Lalu apa itu gigi sensitif?
drg. Ahmad Syaifiyang akrab disapa dengan drg. Asep menerangkan gigi sensitif atau hipersensitivitas dentin merupakan sensasi nyeri yang pendek dan tajam yang terasa di gigi. Apalagi di Indonesia, yang notabene suka makanan yang dingin, panas, manis, atau asam, risiko masyarakatnya terkena gigi sensitif bisa jadi lebih tinggi.

Sebab makanan manis yang tekanan osmosisnya lebih tinggi daripada jenis makanan lainnya diduga memberikan tekanan yang lebih besar pada gigi sehingga dapat menimbulkan abrasi leher gigi. Abrasi atau pengikisan pada leher gigi inilah cikal bakal dari gigi sensitif.

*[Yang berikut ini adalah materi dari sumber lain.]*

# Tiapride-1200 mg/kg in Water-Rat-Heart-3d

Organism: Rattus norvegicus
Source: Enrichr library DrugMatrix
Set type: genes differentially expressed in rat or human cells and tissues after a compound
Resource: https://ntp.niehs.nih.gov/drugmatrix/

Up-regulated or higher (354):
Abca8a, Abcb6, Abcf1, Acaa2, Acadl, Acadm, Acads, Acot13, Acox1, Acsl1, Acta1, Acyp1, Adamts1, Adora3, Adprhl1, Aif1, Akt1, Alad, Alas1, Alb, Anpep, Anxa1, Anxa5, Ap2m1, Apoe,
Aqp7, Araf, Arhgap21, Arhgef12, Arl6ip5, Atf3, Atp1b1, Atp2b1, Atp5mc2, Atp5mf, Atp5po, Atp6v1f, Babam2, Bag3, Bet1l, Bmpr1a, Bnip1, Bola1, Bpnt1, Btbd10, Btg2, C1qa, Capn15, Casq2, Cavin2,
Ccdc141, Ccl5, Ccl6, Ccnd2, Cd36, Cd40, Cd63, Cdc42, Cdipt, Chchd3, Chkb, Chpt1, Chst10, Cidea, Cisd3, Clec4a3, Clns1a, Cmc1, Cnn3, Cops2, Cops4, Coq3, Cox17, Cox5a, Cox6a2,
Cpt1b, Csde1, Cstb, Ctsf, Ctsh, Cul3, Cyb5b, Cyp2e1, Dcn, Dcxr, Decr1, Depp1, Derl1, Dhdds, Dhrs7c, Dlat, Dlc1, Dnaja2, Dnajb9, Dnajc15, Dram2, Dsp, Dusp3, Dusp5, Dyrk2,
Echdc2, Eif2s1, Enpep, Ephx2, Ergic1, Fabp1, Fam111a, Fam98a, Fat1, Fcgrt, Fitm1, Fmc1, Folr1, Fos, Fyttd1, G0s2, Gbe1, Gclm, Ghdc, Gk, Glod5, Gpc1, Gpr21, Gpx3, Gsk3b,
Gstp1, Gypc, Hadh, Hadhb, Hccs, Hddc2, Heatr5b, Herpud1, Hipk2, Hltf, Hmga2, Hprt1, Hrg, Hspa5, Hspb8, Hspe1, Htra3, Idh3g, Ier2, Inhbe, Irf2bpl, Isca1, Itgb1bp2, Ivd, Ivns1abp,
Jtb, Jup, Kat2b, Kcnt1, Kdelr1, Khdc4, Klf4, Klf9, Kmt2b, Kmt2e, Kmt5a, Lamp1, Lamtor1, Lcp1, Ldaf1, Ldha, Ldhb, Lman1, Lmcd1, LOC100125365, LOC100910973, Lrpprc, Lsm12, Ltap1, Lzts2,
Mapt, Marchf5, Marcks, Mcrip2, Mdh1, Med1, Mgp, Mif, Mlip, Mlycd, Mmp14, Mpst, Mrpl9, Mrps23, Mylk3, Mypn, Naxe, Ndufa5, Ndufb10, Ndufb8, Nedd8, Nek7, Nexn, Nfib, Nfkb1,
Nit2, Nlgn2, Nme2, Nol3, Nomo1, Ntmt1, Nudt7, Nxph3, Oasl, Obscn, Ola1, Pacsin2, Palm2akap2, Pecr, Penk, Pfdn2, Pfdn5, Pgam1, Pgap4, Pgap6, Pgm2, Phlda1, Phldb1, Plcg1, Plpbp,
Plpp3, Pmpca, Popdc2, Ppfibp1, Ppp1cb, Ppp1r3c, Ppp3ca, Prkag1, Psma5, Psma6, Psmb3, Psmc1, Psmc2, Psmc5, Psmd12, Psme1, Psme2, Psmg1, Ptgr1, Pttg1ip, Pxmp4, Qki, Rab11a, Rab29, Rack1,
Rasa1, Rbis, Rbm10, Rbpms2, Rd3l, Retsat, Rexo4, RGD1561181, RGD1564906, RGD1565157, Rgs5, Rheb, Rhoa, Rmi1, Rnaset2, Rpl10, Rpl10a, Rpl32, Rpl6, Rps10, Rps11, Rps15, Rps17, Rps3a, Rps6,
Rrad, Rsl1d1, RT1-Da, RT1-DMb, Rtn4, Rufy1, S100a4, Sdf2l1, Sec31a, Selenof, Selenow, Serpini2, Slc25a20, Slc25a3, Slc25a30, Slc25a4, Smpd1, Snrnp27, Snrpel1, Sod1, Sorbs2, Sparc, Sparcl1, Spink8, Srrm2,
Stk10, Strip1, Stt3b, Stx4, Swi5, Tacr1, Tcf4, Tcp1, Tfam, Tfg, Timm10, Tle5, Tmed7, Tmem134, Tmem14c, Tmem223, Tmem41a, Tmem50a, Tmem82, Tnfsf12, Tnni3k, Tnnt2, Tob2, Tor1aip1, Tpd52l1,
Tppp3, Tpt1, Trap1, Trappc6a, Tsc22d4, Tspan12, Tst, Txnip, Ube2j2, Ube2r2, Ubqln4, Grp, Ugp2, Unc119, Urod, Use1, Uso1, Usp14, Vdac2, Vegfa, Vegfb, Vezf1, Vps51, Wdr45, Xirp1,
Ywhah, Zeb1, Zfp219, Zfp36

Down-regulated or lower (245):
Abhd14b, Acad8, Acta2, Actn2, Adam15, Adamts9, Adprs, Afg3l2, Agl, Akt2, Alas2, Alpk3, Apoo, Arf4, Arf5, Arhgef7, Asic3, Atp5f1a, Atp5f1c, Atp5f1d, Atp5mc1, Atp5mc3, Babam1, Banf1, Bcas2,
Bckdk, Brd2, Btbd1, Bzw2, C20h6orf136, Ca14, Calm3, Cav1, Cavin1, Cavin3, Ccng1, Ccni, Cd74, Cfl1, Ciao2b, Cisd1, Ckm, Clu, Coa5, Col4a1, Col4a5, Col5a1, Col6a3, Cops9, Cox7a2l,
Cox8b, Cryab, Cs, Csrp3, Ctdsp1, Ctsd, Cxxc5, Cycs, Dab2ip, Dazap1, Dennd5a, Desi2, Dnpep, Doc2g, Dpagt1, Dstn, Dusp7, Dusp8, Eef1g, Ehd2, Eif4a1, Eln, Etfb, Fabp4, Fam162a,
Fcf1, Fech, Fhl1, Fhl2, Flna, Gja1, Gnb1, Gpcpd1, Hacd1, Hand1, Hcfc1r1, Hhatl, Hibadh, Higd2a, Hk1, Hmgb2, Hopx, Hsbp1, Hspa8, Hspb6, Id3, Idh3a, Igfbp5, Ilk, Immt,
Inha, Inpp5a, Ipo7, Isg20l1, Kansl2, Kcnk3, Kgd4, Pnp, Lage3, Larp4b, Ldhal1, Lix1l, Lmod2, LOC685548, LOC690109, Ltbp4, Maf1, Map3k12, Marcksl1, Mfap5, Mfge8, Mpc1, Mrpl16, Mrpl17, Mrpl42,
Mrps25, Mrps7, Mtch2, Mxd4, Myadm, Myl3, Nap1l4, Napa, Napg, Ndufa10l1, Ndufa3, Ndufaf8, Ndufb11, Ndufb5, Ndufs2, Ndufs7, Nedd4, Nid2, Nipsnap1, Nnt, Nptxr, Nrep, Nudt3, Nudt4, Osbpl9,
Oxa1l, P4hb, Pabir1, Pacc1, Pacsin3, Pcbp1, Pcmtd2, Pcsk6, Pde4dip, Pdlim1, Pdp1, Pfdn1, Pgk1, Pkp2, Pla2g5, Plec, Pln, Podxl, Pole4, Postn, Ppp1ca, Ppp1r14c, Ppp2ca, Ppp2r1b, Prc1,
Prdx2, Prkar1a, Prpf6, Prph, Psma2, Psmb7, Ptpn11, Pts, Pyroxd2, Rab11b, Rai14, Rangrf, Rere, Rhoc, Rhot1, Rnf10, Rnf5, Rpl23, Rpl29, Rps20, Rpsa, Rtl8a, Scn7a, Sdhb, Sdhd,
Sf3b2, Sgcb, Sh3bgr, Sirt5, Slc2a4, Smad5, Snrpb, Snw1, Snx3, Sorbs1, Sox18, Srsf5, Stmn1, Tagln, Tcea3, Tcp11l2, Tfrc, Tgoln2, Thada, Tjp1, Tmcc2, Tmem256, Tmem38a, Tnni3, Tns1,
Tpm1, Tpm2, Tpm4, Trim72, Tsen34, Tspan3, Ttc13, Tubb4b, Tubb5, Ube2b, Ube2l3, Ubqln1, Ucp2, Uqcrh, Usp5, Vdac3, Vim, Wsb2, Zfand6, Zfx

“Tapi kebanyakan kasus gigi sensitif sebenarnya terjadi karena sikat gigi yang salah. 91 Persen masyarakat Indonesia sudah menyikat gigi, namun hanya 7,3 persen saja yang sudah melakukannya dengan benar,” ujar Direktur Rumah Sakit Gigi dan Mulut Prof Soedomo Universitas Gadjah Mada tersebut.
“Dan perlu diingat, menggosok gigi itu bukan untuk memutihkan gigi tapi hanya membuang plak. Makanya kalau setelah digosok tapi tetep nggak putih-putih, orang akan terus mencari pasta gigi yang bisa memutihkan, padahal itu tidak benar. Karena terus digosok, dentinnya terbuka, sehingga terjadi abrasi email leher gigi dan gusi melorot. Pada akhirnya inilah yang menyebabkan gigi sensitif,” tegasnya.

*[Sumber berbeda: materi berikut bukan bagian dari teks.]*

# OA-74-FH10_10uM

Organism: Homo sapiens
Source: Harmonizome dataset NIBR DRUG-seq U2OS MoA Box Gene Expression Profiles
Set type: drug perturbation
Association: gene-drug perturbation associations by differential expression of gene following drug perturbation
Measurement: gene expression by RNA-seq

Dose=10uM, Losartan Carboxaldehyde, Cyclooxygenase-2 Inhibitors;Angiotensin AT1 Antagonists targeting AGTR1, PTGS2 (Novartis, 9802264)

Increased expression (8):
FKBP1A, RPLP2, SNRPD2, PRRX2, ABHD14B, RPS9, RPL5, RPS21

Decreased expression (3):
- CLSTN1 (calsyntenin 1)
- RDH11 (retinol dehydrogenase 11)
- CTU2 (cytosolic thiouridylase subunit 2)

Link: https://pubchem.ncbi.nlm.nih.gov/compound/9802264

Sensasi nyeri yang tajam dan pendek yang dialami penderita gigi sensitif biasanya dipicu oleh udara dingin, tekanan udara yang tinggi, gigi mengering, paparan gula maupun asam, atau adanya tekanan tertentu pada gigi.
drg. Asep mengingatkan bahwa permasalahan gigi sensitif ini tak dapat diabaikan. Dengan mengacu pada konsep ‘oral health related to quality of life’, gigi sensitif tergolong ke dalam faktor psikososial yang menyebabkan kualitas hidup seseorang bisa menurun karena menimbulkan ketidaknyamanan. Jika tidak ditangani dengan benar, gigi sensitif akan berdampak buruk terhadap kesehatan gigi dan mulut secara menyeluruh.
Namun karena masalah utama pada kasus gigi sensitif dewasa ini adalah kurangnya kepedulian masyarakat terhadap hal itu, maka solusinya diperlukan tenaga kesehatan yang getol dan ajeg mempromosikan kesehatan gigi dan mulut, berikut prosedur perawatannya. Tak lain demi mencegah terjadinya gigi sensitif yang dapat menurunkan kualitas hidup si pasien.